Namensgebend für diese Dynastie war Tuluun, ein ehemaliger turkstämmiger Militärsklave, der ursprünglich in der Leibgarde des Chaliifah Al-mu’tasim (218 -227/833-842) diente und dort in den Kommandeursrang aufstieg. Er verwandte seine Energie darauf, seinen Sohn Ahmad gründlich militärisch auszubilden, und als dieser bedeutende Qualität aufweisen konnte, wurde er zum Gouverneur von Ägypten ernannt. Zu dieser Zeit zogen die meisten Gouverneure das kulturell hochstehende und üppige Großstadtleben in Baghdaad dem Leben in den Provinzen vor, d. h. sie herrschten nur über Sachverwalter. Ahmad Bnu-tuluun blieb jedoch in Ägypten und schaffte sich eine straff organisierte Armee aus schwarzen Sklaven, byzantinischen Söldnern und stammesverwandten Türken, die allesamt nicht auf den Chaliifah, sondern auf ihn vereidigt waren.
Als Ahmad die wichtigsten Städte in Syrien und Palästina besetzte und offen als Gouverneur Syriens auftrat, kam es zum Konflikt mit dem Chaliifah. Die Probleme konnte er jedoch mit Diplomatie, Geschicklichkeit und Waffen lösen, worauf er sich auf einer stark befestigten Burg in Fustaat (später in der Fatimidenzeit: Alt-Kairo) festsetzte. Sein Sohn Chumarawaih (270-283/884-895) musste sich zunächst mit Waffengewalt behaupten, erhielt jedoch vom Chaliifah für die Frist von 30 Jahren die offizielle Bestätigung als Statthalter von Ägypten, Syrien und Nordirak. Dafür musste er einen relativ geringen regelmäßigen Tribut an den Hof entrichten. Dieses politische Arrangement wurde sogar durch die Heirat einer Tuluniden-Fürstentochter mit dem Chaliifah Al-mu’tadid (279-289/892-902) bekräftigt. Der Staat zerfiel schließlich durch Ereignisse, die er mit vielen anderen Dynastien seiner Zeit teilte: Demoralisierung der Armee, Familienfehden und Morde, Abfall der besten Heerführer, Aufstände in Syrien und Einfall der Hoftruppen aus dem Irak. Der letzte Tulunide wurde 292/905 nach Baghdaad deportiert.
An seiner Stelle wurde der aus Ferghana stammende Muhammad Bnu-tughdsch (محمد بن طغج) (327-335/935-946) als Statthalter eingesetzt, der sich genau wie seine Tuluniden-Vorgänger quasi selbständig machte und die Zwischendynastie der Ikhschiden (Al-ichschiidiyyuun) (327-358/935-969) begründete, welche von den Fatimiden abgelöst wurde.

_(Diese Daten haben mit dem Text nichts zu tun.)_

16. UDP-sulfoquinovose diacylglycerol alpha-D-sulfoquinovosyltransferase
   Diacylglycerol + UDP-6-Sulfoquinovose -> UDP + Sulfoquinovosyldiacylglycerol  ( Mesophyll plastid)
   Genes: LOC100280338 [GRMZM2G430680] or LOC103651634 [GRMZM2G021422] or LOC100280338 [GRMZM2G430680] or LOC103627780 [GRMZM2G404762] or LOC100280338 [GRMZM2G430680] or LOC100282615 [GRMZM2G051262] or LOC100280338 [GRMZM2G430680] or GRMZM2G068378 or LOC100280338 [GRMZM2G430680] or LOC100282635 [GRMZM2G068710] or LOC100280338 [GRMZM2G430680] or LOC103627568 [GRMZM2G075265] or LOC100280338 [GRMZM2G430680] or LOC100382408 [GRMZM2G130046] or LOC100280338 [GRMZM2G430680] or LOC100192061 [GRMZM2G100652] or LOC100280338 [GRMZM2G430680] or LOC100384825 [GRMZM2G056036] or LOC100280338 [GRMZM2G430680] or LOC100192477 [GRMZM2G000937] or LOC100280338 [GRMZM2G430680] or LOC100193858 [GRMZM2G048762] or LOC100280338 [GRMZM2G430680] or LOC100278369 [GRMZM2G023884] or LOC103651634 [GRMZM2G021422] or LOC103627780 [GRMZM2G404762] or LOC103651634 [GRMZM2G021422] or LOC100282615 [GRMZM2G051262] or LOC103651634 [GRMZM2G021422] or GRMZM2G068378 or LOC103651634 [GRMZM2G021422] or LOC100282635 [GRMZM2G068710] or LOC103651634 [GRMZM2G021422] or LOC103627568 [GRMZM2G075265] or LOC103651634 [GRMZM2G021422] or LOC100382408 [GRMZM2G130046] or LOC103651634 [GRMZM2G021422] or LOC100192061 [GRMZM2G100652] or LOC103651634 [GRMZM2G021422] or LOC100384825 [GRMZM2G056036] or LOC103651634 [GRMZM2G021422] or LOC100192477 [GRMZM2G000937] or LOC103651634 [GRMZM2G021422] or LOC100193858 [GRMZM2G048762] or LOC103651634 [GRMZM2G021422] or LOC100278369 [GRMZM2G023884] or LOC103627780 [GRMZM2G404762] or LOC100282615 [GRMZM2G051262] or LOC103627780 [GRMZM2G404762] or GRMZM2G068378 or LOC103627780 [GRMZM2G404762] or LOC100282635 [GRMZM2G068710] or LOC103627780 [GRMZM2G404762] or LOC103627568 [GRMZM2G075265] or LOC103627780 [GRMZM2G404762] or LOC100382408 [GRMZM2G130046] or LOC103627780 [GRMZM2G404762] or LOC100192061 [GRMZM2G100652] or LOC103627780 [GRMZM2G404762] or LOC100384825 [GRMZM2G056036] or LOC103627780 [GRMZM2G404762] or LOC100192477 [GRMZM2G000937] or LOC103627780 [GRMZM2G404762] or LOC100193858 [GRMZM2G048762] or LOC103627780 [GRMZM2G404762] or LOC100278369 [GRMZM2G023884] or LOC100282615 [GRMZM2G051262] or GRMZM2G068378 or LOC100282615 [GRMZM2G051262] or LOC100282635 [GRMZM2G068710] or LOC100282615 [GRMZM2G051262] or LOC103627568 [GRMZM2G075265] or LOC100282615 [GRMZM2G051262] or LOC100382408 [GRMZM2G130046] or LOC100282615 [GRMZM2G051262] or LOC100192061 [GRMZM2G100652] or LOC100282615 [GRMZM2G051262] or LOC100384825 [GRMZM2G056036] or LOC100282615 [GRMZM2G051262] or LOC100192477 [GRMZM2G000937] or LOC100282615 [GRMZM2G051262] or LOC100193858 [GRMZM2G048762] or LOC100282615 [GRMZM2G051262] or LOC100278369 [GRMZM2G023884] or GRMZM2G068378 or LOC100282635 [GRMZM2G068710] or GRMZM2G068378 or LOC103627568 [GRMZM2G075265] or GRMZM2G068378 or LOC100382408 [GRMZM2G130046] or GRMZM2G068378 or LOC100192061 [GRMZM2G100652] or GRMZM2G068378 or LOC100384825 [GRMZM2G056036] or GRMZM2G068378 or LOC100192477 [GRMZM2G000937] or GRMZM2G068378 or LOC100193858 [GRMZM2G048762] or GRMZM2G068378 or LOC100278369 [GRMZM2G023884] or LOC100282635 [GRMZM2G068710] or LOC103627568 [GRMZM2G075265] or LOC100282635 [GRMZM2G068710] or LOC100382408 [GRMZM2G130046] or LOC100282635 [GRMZM2G068710] or LOC100192061 [GRMZM2G100652] or LOC100282635 [GRMZM2G068710] or LOC100384825 [GRMZM2G056036] or LOC100282635 [GRMZM2G068710] or LOC100192477 [GRMZM2G000937] or LOC100282635 [GRMZM2G068710] or LOC100193858 [GRMZM2G048762] or LOC100282635 [GRMZM2G068710] or LOC100278369 [GRMZM2G023884] or LOC103627568 [GRMZM2G075265] or LOC100382408 [GRMZM2G130046] or LOC103627568 [GRMZM2G075265] or LOC100192061 [GRMZM2G100652] or LOC103627568 [GRMZM2G075265] or LOC100384825 [GRMZM2G056036] or LOC103627568 [GRMZM2G075265] or LOC100192477 [GRMZM2G000937] or LOC103627568 [GRMZM2G075265] or LOC100193858 [GRMZM2G048762] or LOC103627568 [GRMZM2G075265] or LOC100278369 [GRMZM2G023884] or LOC100382408 [GRMZM2G130046] or LOC100192061 [GRMZM2G100652] or LOC100382408 [GRMZM2G130046] or LOC100384825 [GRMZM2G056036] or LOC100382408 [GRMZM2G130046] or LOC100192477 [GRMZM2G000937] or LOC100382408 [GRMZM2G130046] or LOC100193858 [GRMZM2G048762] or LOC100382408 [GRMZM2G130046] or LOC100278369 [GRMZM2G023884] or LOC100192061 [GRMZM2G100652] or LOC100384825 [GRMZM2G056036] or LOC100192061 [GRMZM2G100652] or LOC100192477 [GRMZM2G000937] or LOC100192061 [GRMZM2G100652] or LOC100193858 [GRMZM2G048762] or LOC100192061 [GRMZM2G100652] or LOC100278369 [GRMZM2G023884] or LOC100384825 [GRMZM2G056036] or LOC100192477 [GRMZM2G000937] or LOC100384825 [GRMZM2G056036] or LOC100193858 [GRMZM2G048762] or LOC100384825 [GRMZM2G056036] or LOC100278369 [GRMZM2G023884] or LOC100192477 [GRMZM2G000937] or LOC100193858 [GRMZM2G048762] or LOC100192477 [GRMZM2G000937] or LOC100278369 [GRMZM2G023884] or LOC100193858 [GRMZM2G048762] or LOC100278369 [GRMZM2G023884]
Lcrispatus_draftGEM_v4 (V-Varga/Vaginomics__GEMs_MCMM): Lysine biosynthesis
Organism: an organism or community that the file does not name
15 reactions and 30 genes.

- ATP + L_Aspartate ⇌ ADP + 4 Phospho L aspartate in the system. ATP L aspartate 4 phosphotransferase (EC 2.7.2.4), encoded by LCRIS_00873 or LCRIS_01234 or Lcrispatus_WP_005721316.1 or Lcrispatus_WP_054833014.1. Included by getKEGGModelForOrganism (without HMMs)
- NADP + Orthophosphate + L Aspartate 4 semialdehyde ⇌ NADPH + H + 4 Phospho L aspartate in the system. L Aspartate 4 semialdehyde NADP oxidoreductase phosphorylating (EC 1.2.1.11), encoded by LCRIS_00880 or Lcrispatus_WP_013086190.1. Included by getKEGGModelForOrganism (without HMMs)
- NAD + L_Homoserine ⇌ NADH + H + L Aspartate 4 semialdehyde in the system. L Homoserine NAD oxidoreductase (EC 1.1.1.3), encoded by LCRIS_01232 or Lcrispatus_WP_013086456.1. Included by getKEGGModelForOrganism (without HMMs)
- NADP + L_Homoserine ⇌ NADPH + H + L Aspartate 4 semialdehyde in the system. L homoserine NADP oxidoreductase (EC 1.1.1.3), encoded by LCRIS_01232 or Lcrispatus_WP_013086456.1. Included by getKEGGModelForOrganism (without HMMs)
- Pyruvate + L Aspartate 4 semialdehyde ⇌ H2O + 2S 4S 4 Hydroxy 2 3 4 5 tetrahydrodipicolinate in the system. L aspartate 4 semialdehyde hydro lyase adding pyruvate and cyclizing 2S 4S 4 hydroxy 2 3 4 5 tetrahydrodipicolinate forming (EC 4.3.3.7), encoded by LCRIS_00877 or Lcrispatus_WP_158181833.1. Included by getKEGGModelForOrganism (without HMMs)
- H2O + NAD + 2 3 4 5 Tetrahydrodipicolinate ⇌ NADH + H + 2S 4S 4 Hydroxy 2 3 4 5 tetrahydrodipicolinate in the system. 2 3 4 5 tetrahydrodipicolinate NAD 4 oxidoreductase (EC 1.17.1.8), encoded by LCRIS_00878 or Lcrispatus_WP_005718904.1. Included by getKEGGModelForOrganism (without HMMs)
- H2O + NADP + 2 3 4 5 Tetrahydrodipicolinate ⇌ NADPH + H + 2S 4S 4 Hydroxy 2 3 4 5 tetrahydrodipicolinate in the system. 2 3 4 5 tetrahydrodipicolinate NADP 4 oxidoreductase (EC 1.17.1.8), encoded by LCRIS_00878 or Lcrispatus_WP_005718904.1. Included by getKEGGModelForOrganism (without HMMs)
- H2O + N6 Acetyl LL 2 6 diaminoheptanedioate ⇌ Acetate + LL 2 6 Diaminoheptanedioate in the system. N6 Acetyl LL 2 6 diaminoheptanedioate amidohydrolase (EC 3.5.1.47), encoded by LCRIS_00876 or Lcrispatus_WP_158181832.1. Included by getKEGGModelForOrganism (without HMMs)
- H2O + N Succinyl LL 2 6 diaminoheptanedioate ⇌ Succinate + LL 2 6 Diaminoheptanedioate in the system. N Succinyl LL 2 6 diaminoheptanedioate amidohydrolase (EC 3.5.1.18), encoded by LCRIS_01383 or Lcrispatus_WP_065990373.1. Included by getKEGGModelForOrganism (without HMMs)
- LL 2 6 Diaminoheptanedioate ⇌ meso 2 6 Diaminoheptanedioate in the system. LL 2 6 Diaminoheptanedioate 2 epimerase (EC 5.1.1.7), encoded by LCRIS_00872 or Lcrispatus_WP_089143338.1. Included by getKEGGModelForOrganism (without HMMs)
- meso 2 6 Diaminoheptanedioate ⇌ CO2 + L_Lysine in the system. meso 2 6 diaminoheptanedioate carboxy lyase L lysine forming (EC 4.1.1.20), encoded by LCRIS_00874 or Lcrispatus_WP_158181831.1. Included by getKEGGModelForOrganism (without HMMs)
- H2O + Acetyl_CoA + 2 3 4 5 Tetrahydrodipicolinate ⇌ CoA + N Acetyl L 2 amino 6 oxopimelate in the system. Acetyl CoA L 2 3 4 5 tetrahydrodipicolinate N2 acetyltransferase (EC 2.3.1.-, 2.3.1.89), encoded by LCRIS_00875 or Lcrispatus_WP_065990403.1. Included by getKEGGModelForOrganism (without HMMs)
- 2_Oxoglutarate + N6 Acetyl LL 2 6 diaminoheptanedioate ⇌ L_Glutamate + N Acetyl L 2 amino 6 oxopimelate in the system. Acetyl-L,L-diaminopimelate aminotransferase (EC 2.6.1.-), encoded by LCRIS_00504 or LCRIS_00879 or LCRIS_00988 or Lcrispatus_WP_005724571.1 or Lcrispatus_WP_158181743.1 or Lcrispatus_WP_158181861.1. Included by getKEGGModelForOrganism (without HMMs)
- ATP + D Alanyl D alanine + UDP N acetylmuramoyl L alanyl gamma D glutamyl meso 2 6 diaminopimelate ⇌ ADP + Orthophosphate + UDP N acetylmuramoyl L alanyl D glutamyl 6 carboxy L lysyl D alanyl D alanine in the system. UDP N acetylmuramoyl L alanyl D glutamyl meso 2 6 diaminoheptanedioate D alanyl D alanine ligase ADP forming (EC 6.3.2.10), encoded by LCRIS_00269 or Lcrispatus_WP_158181689.1. Included by getKEGGModelForOrganism (without HMMs)
- 2R 3R 3 Methylglutamyl 5 semialdehyde N6 lysine ⇌ H2O + L_Pyrrolysine in the system. L-pyrrolysine synthase, no gene assigned. Included by getKEGGModelForOrganism (without HMMs). Spontaneous reaction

Die Bedeutung der Tulunidenzeit lag in folgenden Punkten:

    1. Ägypten wurde wieder ein eigenständiger, starker Staat mit eigener Regierung.
    2. Erstmals seit der Pharaonenzeit bestand eine Bindung an Syrien.
    3. Verbleib der Steuer- und Geldmittel machte aus Ägypten ein reiches, hochentwickeltes Gebiet. Es gab Bewässerungssysteme und technische Erfindungen, Lebensbedingungen der Landbevölkerung wurden angehoben, und Handwerk und Handel (speziell Tuchweberei) in den Städten wurden gefördert.
    4. Trennung von Zuständigkeitsbereichen nach ethnischen Elementen: Turkstämmige als Militärführer, nicht-ägyptische Sklaven und Freie als Söldner und Soldaten, Ägypter als Intellektuelle, Handwerker, Händler und Bauern. Diese Aufteilung blieb in Ägypten bei sämtlichen Dynastien bis zu den Osmanen.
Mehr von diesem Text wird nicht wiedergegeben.